+++ SUPPLIED DATA

Gene set: LJP005 SKBR3 3H-neratinib-0.12
Species: Homo sapiens
Database: Enrichr library LINCS L1000 Chem Pert
Set type: genes differentially expressed after treatment with a drug or compound
Resource: https://clue.io/

Up-regulated or higher (40):
ADGRL2, AKR1B10, ARHGAP29, BHLHE40, CA12, CD44, CES1, CLMN, CLU, CTH, DCLK1, DDIT4, EMX2, ENPP2, FBXL12, FOXO1, GLUL, GRB7, GREB1, IGFBP2, KYNU, LOC100505650, MT1G, MT1H, MT1X,
MT2A, NR2F6, OPN3, PEG10, RETREG1, SAT1, SCNN1A, SERPINA1, SERPINI1, SPP1, SQOR, SST, SYNGR3, TSC22D3, ZIC1

Down-regulated or lower (30):
ARL4C BZW2 CCNE2 CDC25A CKLF DAB2 DDX3Y DSP EFEMP1 FERMT1 FHL1 GALNT6 HMGCS2 IGKC IGL ITGBL1 JADE2 ME1 NKX3-1 PLEK2 RUNX1 SERPINB5 SFN SPINK1 SYNM
THBS2 TPBG TSPAN13 TXNDC9 YTHDF1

++++++

▶ _WORK INSTRUCTIONS_: From the listing above, reproduce all the lines exactly.

▶ _ANSWER FOR THE TASK_:
Gene set: LJP005 SKBR3 3H-neratinib-0.12
Species: Homo sapiens
Database: Enrichr library LINCS L1000 Chem Pert
Set type: genes differentially expressed after treatment with a drug or compound
Resource: https://clue.io/

Up-regulated or higher (40):
ADGRL2, AKR1B10, ARHGAP29, BHLHE40, CA12, CD44, CES1, CLMN, CLU, CTH, DCLK1, DDIT4, EMX2, ENPP2, FBXL12, FOXO1, GLUL, GRB7, GREB1, IGFBP2, KYNU, LOC100505650, MT1G, MT1H, MT1X,
MT2A, NR2F6, OPN3, PEG10, RETREG1, SAT1, SCNN1A, SERPINA1, SERPINI1, SPP1, SQOR, SST, SYNGR3, TSC22D3, ZIC1

Down-regulated or lower (30):
ARL4C BZW2 CCNE2 CDC25A CKLF DAB2 DDX3Y DSP EFEMP1 FERMT1 FHL1 GALNT6 HMGCS2 IGKC IGL ITGBL1 JADE2 ME1 NKX3-1 PLEK2 RUNX1 SERPINB5 SFN SPINK1 SYNM
THBS2 TPBG TSPAN13 TXNDC9 YTHDF1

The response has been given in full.